[Dataset records]
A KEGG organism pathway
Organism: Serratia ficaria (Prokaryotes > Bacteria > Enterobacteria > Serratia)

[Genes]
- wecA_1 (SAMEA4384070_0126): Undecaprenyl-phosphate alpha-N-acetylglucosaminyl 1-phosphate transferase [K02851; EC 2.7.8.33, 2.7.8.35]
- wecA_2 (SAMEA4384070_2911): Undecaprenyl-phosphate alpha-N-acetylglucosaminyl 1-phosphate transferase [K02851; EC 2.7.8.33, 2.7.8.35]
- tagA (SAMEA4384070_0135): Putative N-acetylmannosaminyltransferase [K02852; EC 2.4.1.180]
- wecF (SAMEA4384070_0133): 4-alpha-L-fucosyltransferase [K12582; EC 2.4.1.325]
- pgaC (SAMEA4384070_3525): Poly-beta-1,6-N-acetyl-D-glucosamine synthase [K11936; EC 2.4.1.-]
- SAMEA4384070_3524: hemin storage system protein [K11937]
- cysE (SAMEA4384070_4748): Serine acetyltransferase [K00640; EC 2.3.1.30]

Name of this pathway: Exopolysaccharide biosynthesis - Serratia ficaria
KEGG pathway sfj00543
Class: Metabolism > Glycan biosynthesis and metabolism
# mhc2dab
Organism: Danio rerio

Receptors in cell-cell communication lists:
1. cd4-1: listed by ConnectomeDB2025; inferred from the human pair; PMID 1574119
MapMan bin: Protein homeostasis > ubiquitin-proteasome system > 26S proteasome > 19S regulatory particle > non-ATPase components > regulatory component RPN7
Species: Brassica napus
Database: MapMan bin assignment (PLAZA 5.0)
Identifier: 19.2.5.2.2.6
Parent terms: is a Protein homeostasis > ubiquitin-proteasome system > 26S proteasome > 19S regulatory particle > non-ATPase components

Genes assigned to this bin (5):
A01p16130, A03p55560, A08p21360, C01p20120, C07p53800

**WORK TO BE COMPLETED:**
In the entries above, take the line containing "- wecF (SAMEA4384070_0133): 4-alpha-L-fucosyltransferase" and each later line through the last, and repeat them exactly. Output nothing else.

**RESPONSE AREA:**
- wecF (SAMEA4384070_0133): 4-alpha-L-fucosyltransferase [K12582; EC 2.4.1.325]
- pgaC (SAMEA4384070_3525): Poly-beta-1,6-N-acetyl-D-glucosamine synthase [K11936; EC 2.4.1.-]
- SAMEA4384070_3524: hemin storage system protein [K11937]
- cysE (SAMEA4384070_4748): Serine acetyltransferase [K00640; EC 2.3.1.30]

Name of this pathway: Exopolysaccharide biosynthesis - Serratia ficaria
KEGG pathway sfj00543
Class: Metabolism > Glycan biosynthesis and metabolism
# mhc2dab
Organism: Danio rerio

Receptors in cell-cell communication lists:
1. cd4-1: listed by ConnectomeDB2025; inferred from the human pair; PMID 1574119
MapMan bin: Protein homeostasis > ubiquitin-proteasome system > 26S proteasome > 19S regulatory particle > non-ATPase components > regulatory component RPN7
Species: Brassica napus
Database: MapMan bin assignment (PLAZA 5.0)
Identifier: 19.2.5.2.2.6
Parent terms: is a Protein homeostasis > ubiquitin-proteasome system > 26S proteasome > 19S regulatory particle > non-ATPase components

Genes assigned to this bin (5):
A01p16130, A03p55560, A08p21360, C01p20120, C07p53800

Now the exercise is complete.